This is good time to talk about the interpreter I’m using. I initially toyed with downloading the MIT Scheme interpreter, which is a minimalist product that’s designed to be used alongside this course. I also thought about downloading Emacs – you can get implementations with a built-in Lisp interpreter. But I’ve been getting along quite happily with a combination of Vim and TextMate (for Mac OS X) for the past few months, and I’m not sure that learning a new text editor is necessary right now. I also wanted to do some more advanced coding in Lisp (what’s the point of learning a new language if I’m not going to use it?) so I wanted something a bit meatier than MIT Scheme.

DrRacket

DrRacket

I eventually settled on Racket, a bells-and-whistles implementation of Scheme that includes a lot of extra features out of the box – lots of nice data structures, the ability to create GUIs and manipulate graphics, and lots more. It comes with its own interpreter, DrRacket, which is functional and pretty easy to use. A nice touch is that you can load any definitions file into the interpreter to give you a whole load of pre-defined functions – and if the first line of the definitions file is #lang <language-name> then you will only use the features of that language. For example, the first line of the definitions file I’m using for this project is #lang scheme so I don’t have access to all the funky procedures defined in Racket – just the core Scheme language.

On with the exercises.

Exercise 1.1

What is the result printed by the interpreter in response to each of the following expressions?

> 10 
10

Numerals have a value equal to the number they represent.

> (+ 5 3 4)
12

This is equivalent to 5 + 3 + 4. Note that the + procedure can take multiple arguments. I haven’t learned how to define a function with a variable number of arguments yet, but hopefully I will soon!

> (- 9 1)
8

This is equivalent to 9 – 1.

> (/ 6 2)
3

Equivalent to 6 / 2. Note that we get an integer result.

> (+ (* 2 4) (- 4 6))
6

Equivalent to (2 * 4) + (4 – 6) = 8 + (-2). Note that there is no need for operator precedence in Scheme, because we always include the parentheses! I wonder if a syntax for Scheme could be defined that allowed you to leave out parentheses when the meaning was clear, and had rules of operator precedence instead. For example, the K programming language that I use at work has simple right-to-left order of evaluation. This can lead to very code and lets you easily write one-line expressions that are very powerful, but has many gotchas: for example, 2*4+5 evaluates to 18 in K, rather than 13.

> (define a 3)

Whether or not define statements return a value is implementation-dependent. My interpreter doesn’t give a return value. However, we have now bound the value 3 to the variable a.

> (define b (+ a 1))

Again, there is no return value, but we have bound the value of (+ a 1) to the variable b, so that b now has the value 4.

> (+ a b (* a b))
19

This is equivalent to a + b + (a * b) where a = 3 and b = 4.

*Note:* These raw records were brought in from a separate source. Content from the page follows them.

A KEGG organism pathway
Organism: Klebsiella grimontii (Prokaryotes > Bacteria > Enterobacteria > Klebsiella)

## Reactions
L-Leucine <=> 4-Methyl-2-oxopentanoate. L-Leucine + 2-Oxoglutarate <=> 4-Methyl-2-oxopentanoate + L-Glutamate (R01090, EC 2.6.1.42). Catalysed by branched-chain amino acid aminotransferase: JJJ10_17915, JJJ10_26855.
Enzyme N6-(dihydrolipoyl)lysine => Enzyme N6-(lipoyl)lysine. Enzyme N6-(dihydrolipoyl)lysine + NAD+ <=> Enzyme N6-(lipoyl)lysine + NADH + H+ (R07618, EC 1.8.1.4). Catalysed by dihydrolipoyl dehydrogenase: lpdA (JJJ10_14225), lpdA (JJJ10_23195).
(R)-Methylmalonyl-CoA <=> Succinyl-CoA (R00833, EC 5.4.99.2). Catalysed by methylmalonyl-CoA mutase: scpA (JJJ10_04635).
2-Methylbut-2-enoyl-CoA => (2S,3S)-3-Hydroxy-2-methylbutanoyl-CoA. (2S,3S)-3-Hydroxy-2-methylbutanoyl-CoA <=> 2-Methylbut-2-enoyl-CoA + H2O (R04204, EC 4.2.1.17). Catalysed by enoyl-CoA hydratase: JJJ10_15235; 3-hydroxyacyl-CoA dehydrogenase / enoyl-CoA hydratase / 3-hydroxybutyryl-CoA epimerase: fadJ (JJJ10_07890); 3-hydroxyacyl-CoA dehydrogenase / enoyl-CoA hydratase / 3-hydroxybutyryl-CoA epimerase / enoyl-CoA isomerase: fadB (JJJ10_26460).
(2S,3S)-3-Hydroxy-2-methylbutanoyl-CoA <=> 2-Methylacetoacetyl-CoA. (2S,3S)-3-Hydroxy-2-methylbutanoyl-CoA + NAD+ <=> 2-Methylacetoacetyl-CoA + NADH + H+ (R04203, EC 1.1.1.35). Catalysed by 3-hydroxyacyl-CoA dehydrogenase / enoyl-CoA hydratase / 3-hydroxybutyryl-CoA epimerase: fadJ; 3-hydroxyacyl-CoA dehydrogenase / enoyl-CoA hydratase / 3-hydroxybutyryl-CoA epimerase / enoyl-CoA isomerase: fadB.
2-Methylacetoacetyl-CoA => Propanoyl-CoA + Acetyl-CoA. Propanoyl-CoA + Acetyl-CoA <=> CoA + 2-Methylacetoacetyl-CoA (R00927, EC 2.3.1.16). Catalysed by acetyl-CoA acyltransferase: fadI (JJJ10_07885), fadA (JJJ10_26465).
Acetyl-CoA <=> Acetoacetyl-CoA. 2 Acetyl-CoA <=> CoA + Acetoacetyl-CoA (R00238, EC 2.3.1.16, 2.3.1.9). Catalysed by acetyl-CoA C-acetyltransferase: JJJ10_04900, JJJ10_05165; acetyl-CoA acyltransferase: fadI, fadA.
2-Methylprop-2-enoyl-CoA => (S)-3-Hydroxyisobutyryl-CoA. 2-Methylprop-2-enoyl-CoA + H2O <=> (S)-3-Hydroxyisobutyryl-CoA (R04224, EC 4.2.1.17). Catalysed by enoyl-CoA hydratase: JJJ10_15235; 3-hydroxyacyl-CoA dehydrogenase / enoyl-CoA hydratase / 3-hydroxybutyryl-CoA epimerase: fadJ; 3-hydroxyacyl-CoA dehydrogenase / enoyl-CoA hydratase / 3-hydroxybutyryl-CoA epimerase / enoyl-CoA isomerase: fadB.
3-Methylcrotonyl-CoA <=> 3-Hydroxyisovaleryl-CoA. 3-Hydroxyisovaleryl-CoA <=> 3-Methylcrotonyl-CoA + H2O (R04137, EC 4.2.1.17). Catalysed by enoyl-CoA hydratase: JJJ10_15235; 3-hydroxyacyl-CoA dehydrogenase / enoyl-CoA hydratase / 3-hydroxybutyryl-CoA epimerase: fadJ; 3-hydroxyacyl-CoA dehydrogenase / enoyl-CoA hydratase / 3-hydroxybutyryl-CoA epimerase / enoyl-CoA isomerase: fadB.
L-Valine <=> 3-Methyl-2-oxobutanoic acid. L-Valine + 2-Oxoglutarate <=> 3-Methyl-2-oxobutanoic acid + L-Glutamate (R01214, EC 2.6.1.42). Catalysed by branched-chain amino acid aminotransferase: JJJ10_17915, JJJ10_26855.
2-Methyl-3-oxopropanoate => Propanoyl-CoA. 2-Methyl-3-oxopropanoate + CoA + NAD+ <=> Propanoyl-CoA + CO2 + NADH + H+ (R00922, EC 1.2.1.27). Catalysed by malonate-semialdehyde dehydrogenase (acetylating) / methylmalonate-semialdehyde dehydrogenase: JJJ10_24810, JJJ10_25030.
L-Isoleucine <=> (S)-3-Methyl-2-oxopentanoic acid. L-Isoleucine + 2-Oxoglutarate <=> (S)-3-Methyl-2-oxopentanoic acid + L-Glutamate (R02199, EC 2.6.1.42). Catalysed by branched-chain amino acid aminotransferase: JJJ10_17915, JJJ10_26855.

Name of this pathway: Valine, leucine and isoleucine degradation - Klebsiella grimontii
KEGG pathway kgr00280
Class: Metabolism > Amino acid metabolism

> (if (and (> b a) (< b (* a b)))
      b
      a)
4

This procedure says “if (b > a) and (b < a * b) then return b, else return a”, which becomes “if (4 > 3) and (4 < 12) then return 4, else return 3” so it returns 4.

> (+ 2 (if (> b a) b a))
6

First evaluate the if statement. It says “if (b > a) return b, else return a” which becomes (by substitution) “if 4 > 3 then return 4, else return 3”, so it returns 4. We then evaluate (+ 2 4), which returns 6.

> (* (cond ((> a b) a)
           ((< a b) b)
           (else -1))
     (+ a 1))
16

We first evaluate the cond statement. It evaluate to 4, since the first predicate is false but the second one is true. The second argument (+ a 1) evaluates to 4 also, and finally (* 4 4) evaluates to 16.

Exercise 1.2

Translate the following expression into prefix form:

\dfrac{5 + 4 + (2 - (3 - (6 + 4/5)))}{3(6 - 2)(2 - 7)}

I reckon we have:

> (/ (+ 5
        4
        (- 2
           (- 3
              (+ 6
                 (/ 4 5)))))
     (* 3
        (- 6 2)
        (- 2 7)))
-37/150

That return value was a surprise to me! I had assumed that when applying the division operator to two integers, Scheme would either perform integer division (like Java) or return a floating point number (like Python). Apparently it has a built-in rational data type. Which is nice.

Exercise 1.3

Define a procedure that takes three numbers as arguments and returns the sum of the squares of the two larger numbers.

Here’s a pretty ugly answer, using the built-in min function:

> (define (f a b c)
    (- (+ (* a a) (* b b) (* c c))
       (* (min a b c) (min a b c))))

Why is it ugly? Well, it needlessly applies min twice, and it does four multiplications, two additions and a subtraction, when all that’s needed is one addition and two multiplications. How about:

> (define (g a b c)
    (cond ((and (<= a b)
                (<= a c)) (+ (* b b) (* c c)))
          ((<= b c) (+ (* a a) (* c c)))
          (else (+ (* a a) (* b b)))))

This looks uglier, but it’s more efficient: it never performs more than two multiplications and one addition, and never more than three comparisons (the minimum possible, since you have to sort the arguments so that you know which is the smallest, and this takes three comparisons in the worst case. If anyone has a prettier and efficient solution (perhaps one that works for arbitrary lists of arguments?) then I’d like to see it.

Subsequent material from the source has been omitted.